## Exercise brief:
Retype all of the entries that appear below, keeping them exactly as they are.
____ Record excerpts
- ACT8 (actin 8): is active in, IBA | located in, HDA PMID:28887381
- AT1G55840: located in, HDA PMID:28887381
- GRP7: located in, IDA PMID:14756317; IDA PMID:18410480; IEA; ISS PMID:9238008
- AT5G22890 (C2H2 and C2HC zinc fingers superfamily protein): is active in, IBA | located in, IDA PMID:23935008; IEA; ISM
- AT1G23750: located in, HDA PMID:28887381
- AT1G62630: located in, HDA PMID:28887381; ISM
- RAB28: is active in, IBA | located in, IDA PMID:12175017; IDA PMID:25005920; IEA; ISS PMID:12175017
- EHD2: located in, EXP PMID:18547399; EXP PMID:19936242; IEA
- AT5G20440 (Mob1/phocein family protein): is active in, IBA | located in, HDA PMID:15469496; IEA; ISM
- ESP3: located in, IDA PMID:31481206; ISM
- ELF9: located in, IDA PMID:19376936; ISM
- AT1G05970: is active in, IBA | located in, IDA PMID:30407670; IEA
- CKI1: is active in, IBA | located in, IDA PMID:16126836; IEA
- AT2G03500: is active in, IBA | located in, IDA PMID:25132385; IEA; ISM
- SPK1: located in, IDA PMID:21109438; IEA; ISM
- AT1G52730: located in, HDA PMID:28887381
- CBP20: is active in, IBA | located in, IDA PMID:19453442; IEA; ISM
- PRL1: located in, IDA PMID:9765207; IEA; ISM
- CYP59: is active in, IBA | located in, IDA PMID:16497658; IEA; ISM
- MYR1: is active in, IBA | located in, EXP PMID:21255164; IEA
- MAP65-1: located in, HDA PMID:15469496; IEA; ISM
- AT1G61860: located in, HDA PMID:28887381
- IAA6: is active in, IBA | located in, IEA; ISM; ISS PMID:7658471
- AT1G33612: located in, HDA PMID:28887381
- AFP2: is active in, IBA | located in, IDA PMID:18484180; IEA
- CKA3: is active in, IBA | located in, IDA PMID:16926165; IDA PMID:21735091; IEA; ISM
- SPO11-2 (sporulation 11-2): located in, EXP PMID:17018031; EXP PMID:17965269; IEA; ISM
- MYB48: is active in, IBA | located in, IDA PMID:16531467; IEA; ISM
- emb1692: located in, IDA PMID:31447263; ISM
- EBP: is active in, IBA | located in, IDA PMID:15159625; IDA PMID:15980186; IDA PMID:18836139; TAS PMID:9159183; 2 more
- TPX1: located in, HDA PMID:28887381
- PRS: is active in, IBA | located in, IDA PMID:11751640; IEA; ISM
- EIF4A-2: located in, HDA PMID:28887381
- VIP2: located in, IDA PMID:17496122; IEA
- UPL1: located in, HDA PMID:28887381; ISM
- EMB3126: located in, HDA PMID:14617066
- AT3G05700: is active in, IBA | located in, IDA PMID:16786289; IDA PMID:25218132; IEA; ISM
- AT1G71020: is active in, IBA | located in, IDA PMID:26163577
- AT1G26880: located in, HDA PMID:28887381
- AT5G19350: located in, IDA PMID:34919766; ISS; IEA; ISS PMID:11105760
- SPDS1: located in, HDA PMID:28887381; ISM
- AT1G59359: located in, HDA PMID:28887381
- RAD23C: located in, IDA PMID:20086187; IEA; ISM
- LSH3: is active in, IBA | located in, TAS PMID:21245300; IDA PMID:21435050; IEA; ISM
- SUVR5 (histone-lysine N-methyltransferase SUVR5): is active in, IBA | located in, IDA PMID:17224141; IEA; ISM
- NRP1: is active in, IBA | located in, HDA PMID:15469496; HDA PMID:15610358; IDA PMID:17122067; IEA; 1 more
- AGL31: is active in, IBA | located in, HDA PMID:14617066; IEA; ISM
- AAR3: is active in, IBA | located in, IEA; ISM; ISS PMID:17905859
- CLPS3: is active in, IBA | located in, IDA PMID:18971429; IEA; ISM
- RBP45B: located in, IEA; ISS PMID:11105760
- SIZ1: located in, IDA PMID:15894620; ISM
- TIP: is active in, IBA | located in, IDA PMID:15629774; IEA; ISM
- AT1G47830: located in, HDA PMID:28887381
- RPT3: located in, TAS PMID:11742986; IEA
- AT1G53080: located in, HDA PMID:28887381
- MYB80: is active in, IBA | located in, IDA PMID:17727613; IDA PMID:27460657; IDA PMID:30018171; IEA; 1 more
- AT2G34820: is active in, IBA | located in, IDA PMID:29395928; IEA; ISM
- ABI5: is active in, IBA | located in, IDA PMID:15642716; IEA; ISM
- MAPKKK18: located in, IDA PMID:26443375; IDA PMID:26852793; IEA; ISM
- AT1G61900: located in, HDA PMID:28887381
- AT3G25910: located in, IDA PMID:31203894; ISM
- AT5G37380: located in, IDA PMID:37662299
- AT5G66070: located in, IDA PMID:29947951
- MCM5: is active in, IBA | located in, IDA PMID:19357199; IEA; ISM
- BT1: is active in, IBA | located in, IDA PMID:15316289; IDA PMID:19054356; IEA; ISM
- AT5G13240: colocalizes with, IDA PMID:30293201 | is active in, IBA | located in, IEA; ISM
- AT4G35540: is active in, IBA | located in, IDA PMID:23713077; IEA; ISM
- bZIP48: is active in, IBA | located in, IDA PMID:41718707; IEA; ISM
- AT2G33550: is active in, IBA | located in, IDA PMID:25770109; IEA; ISM
- AT4G19045: is active in, IDA PMID:33215783; IBA | located in, IDA PMID:31862839
- PP5.2: is active in, IBA | located in, IDA PMID:12972652; IDA PMID:15707897; ISM; ISS PMID:11703093
- GRF8: is active in, IBA | located in, HDA PMID:14617066; IDA PMID:36053201; IEA; ISM; 1 more
- LBD18: is active in, IBA | located in, IDA PMID:19088331; IDA PMID:19717544; IEA; ISM
- ACR11: located in, HDA PMID:28887381
- AT1G71000: is active in, IBA | located in, IDA PMID:21443605
- MAPKKK20: located in, IDA PMID:28848569; IEA
- AT1G17940: located in, HDA PMID:28887381; ISM
- AT2G11890: located in, IDA PMID:24004165; IDA PMID:30737513; IEA
- LOV1: located in, EXP PMID:17653269; ISM; IEA | is active in, IBA
- DL3: located in, HDA PMID:28887381
- SHM7: located in, IDA PMID:27622452; IDA PMID:35947902
- RFI2: is active in, IBA | located in, IDA PMID:16384903; IEA
- LZF1: is active in, IBA | located in, EXP PMID:18796637; IEA
- TLP3: located in, IDA PMID:22751378
- AT3G01410: located in, IDA PMID:28939594
- RGLG4: is active in, IBA | located in, IDA PMID:25788731; IEA
- AT3G21710: located in, IDA PMID:24567189; IEA; ISM
- SNZ (Integrase-type DNA-binding superfamily protein): is active in, IBA | located in, HDA PMID:15610358; TAS PMID:7919989; IEA; ISM
- AT1G16500: located in, IDA PMID:39838097; ISM
- CUL1: is active in, IBA | located in, IDA PMID:11387208; IDA PMID:23319550; IEA
- SHL1: is active in, IBA | located in, IDA PMID:11129039; IEA; ISM
- HEC1: is active in, IBA | located in, IDA PMID:34586419; IEA; ISM
- AT1G53430 (Leucine-rich repeat transmembrane protein kinase): located in, HDA PMID:28887381
- YLS8: located in, HDA PMID:15610358; ISM
- AT5G49600: located in, IDA PMID:34202673
- TIM13: located in, HDA PMID:28887381
- AGL14 (AGAMOUS-like 14): is active in, IBA | located in, IDA PMID:24121311; IEA; ISM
________
## Finished exercise:
- ACT8 (actin 8): is active in, IBA | located in, HDA PMID:28887381
- AT1G55840: located in, HDA PMID:28887381
- GRP7: located in, IDA PMID:14756317; IDA PMID:18410480; IEA; ISS PMID:9238008
- AT5G22890 (C2H2 and C2HC zinc fingers superfamily protein): is active in, IBA | located in, IDA PMID:23935008; IEA; ISM
- AT1G23750: located in, HDA PMID:28887381
- AT1G62630: located in, HDA PMID:28887381; ISM
- RAB28: is active in, IBA | located in, IDA PMID:12175017; IDA PMID:25005920; IEA; ISS PMID:12175017
- EHD2: located in, EXP PMID:18547399; EXP PMID:19936242; IEA
- AT5G20440 (Mob1/phocein family protein): is active in, IBA | located in, HDA PMID:15469496; IEA; ISM
- ESP3: located in, IDA PMID:31481206; ISM
- ELF9: located in, IDA PMID:19376936; ISM
- AT1G05970: is active in, IBA | located in, IDA PMID:30407670; IEA
- CKI1: is active in, IBA | located in, IDA PMID:16126836; IEA
- AT2G03500: is active in, IBA | located in, IDA PMID:25132385; IEA; ISM
- SPK1: located in, IDA PMID:21109438; IEA; ISM
- AT1G52730: located in, HDA PMID:28887381
- CBP20: is active in, IBA | located in, IDA PMID:19453442; IEA; ISM
- PRL1: located in, IDA PMID:9765207; IEA; ISM
- CYP59: is active in, IBA | located in, IDA PMID:16497658; IEA; ISM
- MYR1: is active in, IBA | located in, EXP PMID:21255164; IEA
- MAP65-1: located in, HDA PMID:15469496; IEA; ISM
- AT1G61860: located in, HDA PMID:28887381
- IAA6: is active in, IBA | located in, IEA; ISM; ISS PMID:7658471
- AT1G33612: located in, HDA PMID:28887381
- AFP2: is active in, IBA | located in, IDA PMID:18484180; IEA
- CKA3: is active in, IBA | located in, IDA PMID:16926165; IDA PMID:21735091; IEA; ISM
- SPO11-2 (sporulation 11-2): located in, EXP PMID:17018031; EXP PMID:17965269; IEA; ISM
- MYB48: is active in, IBA | located in, IDA PMID:16531467; IEA; ISM
- emb1692: located in, IDA PMID:31447263; ISM
- EBP: is active in, IBA | located in, IDA PMID:15159625; IDA PMID:15980186; IDA PMID:18836139; TAS PMID:9159183; 2 more
- TPX1: located in, HDA PMID:28887381
- PRS: is active in, IBA | located in, IDA PMID:11751640; IEA; ISM
- EIF4A-2: located in, HDA PMID:28887381
- VIP2: located in, IDA PMID:17496122; IEA
- UPL1: located in, HDA PMID:28887381; ISM
- EMB3126: located in, HDA PMID:14617066
- AT3G05700: is active in, IBA | located in, IDA PMID:16786289; IDA PMID:25218132; IEA; ISM
- AT1G71020: is active in, IBA | located in, IDA PMID:26163577
- AT1G26880: located in, HDA PMID:28887381
- AT5G19350: located in, IDA PMID:34919766; ISS; IEA; ISS PMID:11105760
- SPDS1: located in, HDA PMID:28887381; ISM
- AT1G59359: located in, HDA PMID:28887381
- RAD23C: located in, IDA PMID:20086187; IEA; ISM
- LSH3: is active in, IBA | located in, TAS PMID:21245300; IDA PMID:21435050; IEA; ISM
- SUVR5 (histone-lysine N-methyltransferase SUVR5): is active in, IBA | located in, IDA PMID:17224141; IEA; ISM
- NRP1: is active in, IBA | located in, HDA PMID:15469496; HDA PMID:15610358; IDA PMID:17122067; IEA; 1 more
- AGL31: is active in, IBA | located in, HDA PMID:14617066; IEA; ISM
- AAR3: is active in, IBA | located in, IEA; ISM; ISS PMID:17905859
- CLPS3: is active in, IBA | located in, IDA PMID:18971429; IEA; ISM
- RBP45B: located in, IEA; ISS PMID:11105760
- SIZ1: located in, IDA PMID:15894620; ISM
- TIP: is active in, IBA | located in, IDA PMID:15629774; IEA; ISM
- AT1G47830: located in, HDA PMID:28887381
- RPT3: located in, TAS PMID:11742986; IEA
- AT1G53080: located in, HDA PMID:28887381
- MYB80: is active in, IBA | located in, IDA PMID:17727613; IDA PMID:27460657; IDA PMID:30018171; IEA; 1 more
- AT2G34820: is active in, IBA | located in, IDA PMID:29395928; IEA; ISM
- ABI5: is active in, IBA | located in, IDA PMID:15642716; IEA; ISM
- MAPKKK18: located in, IDA PMID:26443375; IDA PMID:26852793; IEA; ISM
- AT1G61900: located in, HDA PMID:28887381
- AT3G25910: located in, IDA PMID:31203894; ISM
- AT5G37380: located in, IDA PMID:37662299
- AT5G66070: located in, IDA PMID:29947951
- MCM5: is active in, IBA | located in, IDA PMID:19357199; IEA; ISM
- BT1: is active in, IBA | located in, IDA PMID:15316289; IDA PMID:19054356; IEA; ISM
- AT5G13240: colocalizes with, IDA PMID:30293201 | is active in, IBA | located in, IEA; ISM
- AT4G35540: is active in, IBA | located in, IDA PMID:23713077; IEA; ISM
- bZIP48: is active in, IBA | located in, IDA PMID:41718707; IEA; ISM
- AT2G33550: is active in, IBA | located in, IDA PMID:25770109; IEA; ISM
- AT4G19045: is active in, IDA PMID:33215783; IBA | located in, IDA PMID:31862839
- PP5.2: is active in, IBA | located in, IDA PMID:12972652; IDA PMID:15707897; ISM; ISS PMID:11703093
- GRF8: is active in, IBA | located in, HDA PMID:14617066; IDA PMID:36053201; IEA; ISM; 1 more
- LBD18: is active in, IBA | located in, IDA PMID:19088331; IDA PMID:19717544; IEA; ISM
- ACR11: located in, HDA PMID:28887381
- AT1G71000: is active in, IBA | located in, IDA PMID:21443605
- MAPKKK20: located in, IDA PMID:28848569; IEA
- AT1G17940: located in, HDA PMID:28887381; ISM
- AT2G11890: located in, IDA PMID:24004165; IDA PMID:30737513; IEA
- LOV1: located in, EXP PMID:17653269; ISM; IEA | is active in, IBA
- DL3: located in, HDA PMID:28887381
- SHM7: located in, IDA PMID:27622452; IDA PMID:35947902
- RFI2: is active in, IBA | located in, IDA PMID:16384903; IEA
- LZF1: is active in, IBA | located in, EXP PMID:18796637; IEA
- TLP3: located in, IDA PMID:22751378
- AT3G01410: located in, IDA PMID:28939594
- RGLG4: is active in, IBA | located in, IDA PMID:25788731; IEA
- AT3G21710: located in, IDA PMID:24567189; IEA; ISM
- SNZ (Integrase-type DNA-binding superfamily protein): is active in, IBA | located in, HDA PMID:15610358; TAS PMID:7919989; IEA; ISM
- AT1G16500: located in, IDA PMID:39838097; ISM
- CUL1: is active in, IBA | located in, IDA PMID:11387208; IDA PMID:23319550; IEA
- SHL1: is active in, IBA | located in, IDA PMID:11129039; IEA; ISM
- HEC1: is active in, IBA | located in, IDA PMID:34586419; IEA; ISM
- AT1G53430 (Leucine-rich repeat transmembrane protein kinase): located in, HDA PMID:28887381
- YLS8: located in, HDA PMID:15610358; ISM
- AT5G49600: located in, IDA PMID:34202673
- TIM13: located in, HDA PMID:28887381
- AGL14 (AGAMOUS-like 14): is active in, IBA | located in, IDA PMID:24121311; IEA; ISM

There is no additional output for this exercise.